Thursday, October 29, 2015

Theology of the Pumpkin Patch

Every year, as the lectionary returns to readings that use sheep or crop yields as a metaphor, I wonder what has been lost to modern ears. Last year, as I helped unload pumpkins from an 18-wheeler truck to our church’s pumpkin patch, one of the children asked, “Why are they so dirty?”

I said, "Because last week, they were growing in a field."

I could see the child looking at me as if I might be joking; after all, he's never seen pumpkins growing in a field. He may never have seen anything growing in a field. We are in an urban area, after all. I wondered if I should do more to explain.

And then I thought of all those agricultural metaphors, where Jesus says, “The kingdom of heaven is like ... .” That parable of the seeds and the different types of ground – do we really understand that parable if we’ve never planted anything?

Each year our church transforms its front yard into a giant pumpkin patch. It’s one of the more popular fundraising and community outreach events that my congregation does. In my search for relevant metaphors, I’ve wondered, what does this pumpkin patch tell us about God and God’s community?

Our pumpkin patch contains all sorts of pumpkins, both the traditional orange kind and several types of green pumpkins. We offer both pumpkins and gourds. We have every size of pumpkin you could want, from the largest pumpkins that could be a chair, to those we’d use for a pie, to the very small, cute kind that you can put on a fireplace mantel.

In the variety of the pumpkins, we get a sense of God the creator who doesn’t stop at just one possibility. We get a sense that in God’s creation there’s room for every kind of pumpkin.

Those pumpkins don’t come off the truck by themselves. Our church must provide the labor to get the pumpkins to where we want them to be. When I helped unload the pumpkins last year, I thought, “I’ve never felt like a part of a more seamless Christian community than I do right now.”  

That’s not exactly true. But the times that shine in my memory are times of similar service: serving dinner to the homeless, doing a winterization project for homes of the poor in the inner city, working together to create a wonderful vacation Bible school experience for children. 

Unloading the pumpkins also reminds me of something else that I cherish about church communities: At their best, there is room for everyone. The littlest ones can carry pumpkins, if they want to help that way. Those of us without the strength to carry pumpkins can help sell them. 

I think of myself as having no upper-body strength, but clearly I’m wrong. By the end of an October night, I had carried at least 400 pumpkins. I would not have expected that I could do that since I can’t do 10 pushups at a time without my arms screaming at me. And yet, it needed to be done, and so I kept moving the pumpkins and pushing through my fatigue. At the end of the night, although I was exhausted and covered in dirt and pumpkin gunk, I felt an exhilaration that I hadn’t anticipated. Similarly, God has plenty of surprises for us. 

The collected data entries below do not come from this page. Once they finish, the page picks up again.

Column: 41593_2024_1791_MOESM7_ESM.xlsx-temporal_gene_sets-gene
Genes (797): PSAP, DBI, CACHD1, KIAA0825, EFCAB11, PALLD, RXRA, INPP5F, PDE4DIP, AKAP13, FBXO2, ITGB8, NTRK2, ATP13A3, TMEM132B, PKIG, MCF2L2, SPOCK1, AJAP1, VCL, NTM, PKNOX2, MKNK2, ANGPTL4, BAIAP3, OSBPL11, MTMR1, FRMD5, ST6GAL1, SLC24A4, ZNF44, RPS27, OAZ1, ELOVL6, XKR6, RHOT1, PLPP3, RASSF8, SCML1, TAB2, CFAP221, SASH1, SLC7A11, MASP1, CRYL1, PTPRE, TRAK1, FUT8, SLC1A3, ASRGL1, STAT3, CPE, PNRC1, XRRA1, ENO1, DNAJC6, CAP2, HSPA9, MT2A, PTOV1, ACYP2, GLUD1, NDUFC1, CNTNAP3B, PAPPA2, GNAL, ZER1, PCNX2, RAMP1, RANBP17, CHL1, BRINP2, NFIC, ZNF532, NFE2L2, ENTREP1, INPPL1, SRPX2, ST6GALNAC3, GPC5, BRINP1, CSGALNACT1, TGFBR3, NCKAP5, COL21A1, MAN2A1, NCEH1, MAP3K14, GALNT2, CDH11, PLK5, FOXG1, SLC8A1, CLYBL, EPHX1, TNS1, WBP2NL, MT1M, ARL17B, CDHR3, LMNTD1, GRIK2, GASK1A, TNNI3K, STARD3, SUMF1, MAOB, HYDIN, CCND3, SERPINE2, MSRA, ARHGAP24, UGP2, EEF2K, THSD7A, GPR37L1, USP9Y, DEAF1, NAV1, UQCRB, SARAF, ETV1, MATN2, HIP1R, CMTM4, EPHA4, RDX, SGMS2, ATP2C1, DRC11, STIP1, ANAPC16, LUC7L3, UNC79, PBXIP1, ZNF518A, PLCG2, RGS6, ULK4, SEL1L3, SERPINA3, ZC3H12C, PROS1, OSBPL6, CHDH, GLCCI1, CPEB3, PLSCR1, PHACTR1, CALN1, CCBE1, MGAT4C, CRB1, STK40, EMP1, HSPA1B, MYO1E, TRIM9, LMO2, HSPA4L, DGKG, PNISR, DENND4A, TGFB2, LARP7, SLC13A3, CROCC, ENOX1, SOCS3, NDRG1, MT3, COL28A1, GFRA1, TMBIM6, SOD2, CCDC102B, LRRC7, PDZRN4, NUDT3, TMEM132A, MEIKIN, RPS28, NFIB, CASTOR2, NCAM2, GLUL, CRYAB, RPLP2, FIGN, DYNLRB1, ALDH7A1, KCNIP4, IFI16, SEPTIN8, CSRP1, SOX6, SQSTM1, WDPCP, HSPE1, FBXO32, ENTPD1, GPRC5B, STK32A, IL33, ZRANB3, PLEC, ATP10B, AGBL4, MXD1, SGIP1, NPNT, RBM25, TMEM164, RPL37A, PAPOLA, NAV3, BANP, MSI2, DPY19L3, DDHD1, MOB4, RHOQ, PNPLA6, NALCN, RFTN1, RTN4, FGF14, COX7C, GJA1, GALNT16, ZBTB16, IFT88, NIBAN1, ETV6, KNOP1, FTL, HSPB8, AHCYL1, HGSNAT, HSPA1A, RPLP1, LDHB, PGCKA1, DDR2, RWDD3, NEK1, GNAS, PRICKLE2, FRMD4A, ZNF708, MAPRE2, PTCHD1, DLGAP1, LIMS1, DHFR, LYVE1, SIRAL2, PDE4B, PSD2, NUPR1, SCLT1, SEZ6L, ANKDD1A, HSP90AA1, NEK6, ZFYVE28, MED12L, ITPR2, RPS24, CD81, MSH3, SYT1, KLHL24, SOD1, TEX9, FKBP5, ZBTB7A, RASGEF1B, P3H2, PRTG, PAMR1, KCND3, COX6A1, BTD, EYA2, UBASH3B, GAREM2, BAG3, SIPA1L2, POU6F2, ETNPPL, ZFP36, NRP1, OSMR, IL6ST, CLIC4, CD59, HMGN1, CHORDC1, BMPR1B, DPH6, PPP1R3C, HIF3A, S100A6, ARHGAP26, RALYL, STXBP6, TMT1A, PTAR1, PNN, PUM3, CLIP1, BTBD9, RANBP3L, MALRD1, ACACB, ARMCX4, SPATA6, FGFR1, ITGB4, ARID5B, AK3, TPT1, MACF1, CATSPERE, NEDD4L, CIRBP, FGGY, BCL6, LMOD1, MTERF1, CDKL1, ALDH1A1, SLC39A14, COL27A1, FGFR3, ANKFN1, RANGAP1, MIB1, SMARCD3, FOXP1, SEPTIN11, EMX2, CLEC16A, CABLES1, SREBF1, TPD52L1, GPT2, MAST4, BMP2K, CSMD1, MAP4K4, NAALADL2, IGF1R, HGF, RELL1, HIF1A, OGT, SLC7A5, COXFA4, EEF1A1, PDE10A, SHISA6, KALRN, RIN2, DHRSX, MACROD2, TCAF2, ASB3, BNIP3L, CCDC200, AEBP1, ATP5ME, AKAP12, SLC35D4, CRIM1, SLC9B2, NKTR, CPEB4, HES1, COL5A3, CNN3, SMAD9, EIF2S2, UBE2E2, PDE4D, TENM2, FKBP4, RBMS3, CKB, CHKA, SERPINH1, SDS, ATP5PF, SRRM1, DAB1, DCLK1, HP1BP3, ATP5MK, ELL2, DNAJB2, PLCE1, SAT1, LRP4, MAP2, FGF1, EXT1, CDH23, PGK1, TRIO, LCOR, MT1F, DNAJA4, ARMH1, KLF6, KLHL32, L3MBTL4, ITPKC, CD47, CNKSR2, RCAN1, SMAD1, ADHFE1, DKK3, UPP2, GABRB1, HSPD1, P4HA1, ALDH2, PCLO, FOSL2, IL1R1, CREB5, SIRPA, DPP6, CA12, ELOVL5, OTUD7B, PDS5A, PPARGC1A, SLC1A2, KIAA0930, MT1E, KCNQ3, CNTN1, WWTR1, CLU, RPS21, TRPM3, PMP2, COX6C, DNAH7, DDIT4, CNTNAP3, ZMAT1, TARBP1, HPSE2, ZDHHC21, NRCAM, ACTR3B, GNA14, ANOS1, ST13, SDC4, CNTNAP2, MPDZ, SNTA1, B4GALNT4, PTMS, HSPA4, DEPP1, AASS, HSP90AB1, GLI2, KCNN3, ADAMTSL3, PFKP, BACE2, CTSD, FAM227B, DYNC2H1, B4GALT5, TMEM232, MBNL2, LDLRAD3, ABHD3, TSC22D2, NDUFB2, TNC, SUGT1, CMIP, BBS2, ATP1B2, APOL6, EVA1C, MMP16, VIM, SMTN, ZNF98, DOCK4, SCN11A, EFCAB6, PFKFB3, OSBPL1A, PCED1B, RASSF4, AP3B1, USP3, ALK, TSHZ1, FGF2, SLC44A1, PIK3CA, PLOD3, RAPGEF4, GRAMD2B, GDAP1, CDC14B, TMEM108, HSPH1, VEGFA, HMBOX1, RORA, NFAT5, USP54, EIF3E, ATP5F1E, NLGN4Y, TMEM184B, CAMK2N1, TNIK, HEPN1, LMO3, HELB, UBB, PTGES3, RHPN1, DACH1, APPL2, SERF2, DNAJB6, TPST1, TANC1, IL6R, ATG10, IFITM3, HIVEP2, ID2, UNC5C, UNC5D, GAPDH, FLRT2, GARNL3, CALM1, LPIN1, ANO6, SLC20A2, NFIL3, NALF1, ZNF248, TESK2, CC2D2B, RFX2, CCT4, CDK14, PIK3C2A, MORF4L2, LIMCH1, IRS2, GRK3, CRISPLD1, KREMEN1, GADD45G, MYH9, DNAJA1, NTRK3, ZFP36L1, PLXNB1, SH3BGR, LAMA4, UBC, LGALS3, PRDX1, ARHGAP35, CCDC7, AP3B2, CPNE8, APC, ZNF516, SLC27A1, PHYHIPL, ARHGEF4, RGMA, S100A1, ADCY9, ANTXR1, COPS9, TCF20, CACNA2D3, F3, SCARA3, JDP2, CCND2, IL17RB, ZNF441, MAF, CP, KAT2A, NXN, CCSER1, GFAP, ACSL3, LCNL1, ARHGEF3, MAFG, ST6GALNAC6, PLOD2, FAIM2, CRB2, NPL, WFS1, GPCPD1, DNAJB1, PARD3, TCP1, SYTL2, PLEKHH2, ENOSF1, SESN1, SFPQ, PKD1, KAZN, ZFP36L2, ATP2B4, NRP2, SELENOW, LIFR, GPR158, ZNF804B, DPP10, CACYBP, GATM, MRAS, IFITM2, RPL38, KCNIP1, EML6, MKRN3, ABCC9, IRAK1BP1, LRRC37A3, UNC80, RIMS1, ST8SIA1, ARHGAP29, SPRED1, TRIM66, ACTN1, PTMA, TMTC1, SLC4A4, ATP13A4, SAMD4A, ERCC6L2, SLC14A1, MT1X, ATP9B, SNX3, WIPF1, ENDOD1, CHI3L1, DOCK7, TVP23C, GPC6, KIAA1328, RPS25, APOE, AKAP6, SLC38A2, CAMK2D, COLEC12, TRMT9B, SPRED2, HMGB1, SLC6A1, ABI1, HAGHL, CDH20, FRMPD2, NDUFB4, LEPR, SLC39A11, UGCG, TMC1, PPP2R2B, RERG, GRIA2, PHYHD1, TPCN1, CST3, HHATL, MRPS6, HSPA8, GPC4, NAMPT, LMO4, LUC7L2, METTL15, PRAG1, MTR, EGLN3, SYNM, SRP14, UTY, PLCL1, PRELID2, MGST1, NRXN3, HIBCH, VCAN, NUFIP2, DYNLL1, NRIP1, CADPS, PDS5B, EIF1, DZIP3, FOS, DST, SALL3, CLIP2, TXNIP, ZNF462, NMD3, PEBP1, STK33, PSAT1, SESN2, GAB1, KCNJ10, UBE2B, PADI2, GOLGA8B, SULF1, PTPN13, ZC2HC1A, NWD1, LRMDA, SSBP3, HSPB1, SOS1, PLA2G4C, TRPC1, LRRC3B, SLC39A12, SESN3, DAAM2, MFAP3L, ZNRF3, AFF1, HMGN3, MAN1C1, PACS1, SLC18B1, NPAS2, ASPNAT, MT1G, STON2, MFHAS1, RYR3, MTUS1, CEBPB, SGCD, TMTC2, CCDC144A, IFRD1, WHRN, LDLR, HUNK, RBPMS, FNIP1, ADGRV1, SLC44A3, LRFN5, AHSA1, PSD3, ACSS1, NKAIN2, SLF2, TENM4, OGFRL1, SPP1, PPP5C, HOPX, EPM2A, YBX3, FXR1
Paper: PMC5026411
Source: Rummagene, which extracts columns of genes from supplementary tables. Genes are given as human symbols even where the study used another organism, and not in the table's order.

Column: v1.xml-Table_2-Unnamed_0; v1.xml-Table_3-Gene
Genes (5): RAMP3, ADM, RAMP2, RAMP1, DCLK3
Paper: PMC11546219
Source: Rummagene, which extracts columns of genes from supplementary tables. Genes are given as human symbols even where the study used another organism, and not in the table's order.

Column: 13045_2024_1629_MOESM1_ESM.docx-1-Target
Genes (6): CD14, CD19, CD80, CD86, PTPRC, SDC1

As I cradled those pumpkins, which so resemble human heads, I felt a strange tenderness toward them, the tenderness that I imagine God feels toward us all. In some ways, pumpkins are so sturdy and yet so fragile. All it takes is one slip and the pumpkin is rendered useless, a pulpy mess of slime and gunk. And yet, even from that accident could come new life, if one planted the pumpkin seeds. From that one pumpkin, we could grow a whole new patch, life out of death.

As I drove home after we unloaded the pumpkins, I thought about all the ways I was surrounded by evidence of God's grace: an abundance of pumpkins, a great group of fellow workers, the beautiful sunset, the almost full moon, the exuberant children, blessing after blessing. I felt gratitude for my healthy body that could carry all those pumpkins. I said a prayer for those who had grown and harvested the pumpkins in a distant field in New Mexico. I went home to wash the pumpkin gunk and soil off me, and I felt additional gratitude for warm water and a cold swimming pool in which to soak my sore feet. I felt more appreciation than usual for my soft bed and clean sheets.

The next morning, I woke up with very sore arms and a soul singing with gratitude. I said hello to the pumpkins I brought home, pumpkins that won't be here very long.

None of us will be here very long. I want to adopt a more sacramental approach to life. I want to see evidence of God's grace all around me, in the lowliest gourd, in the greatest pumpkin, in every human who crosses my path.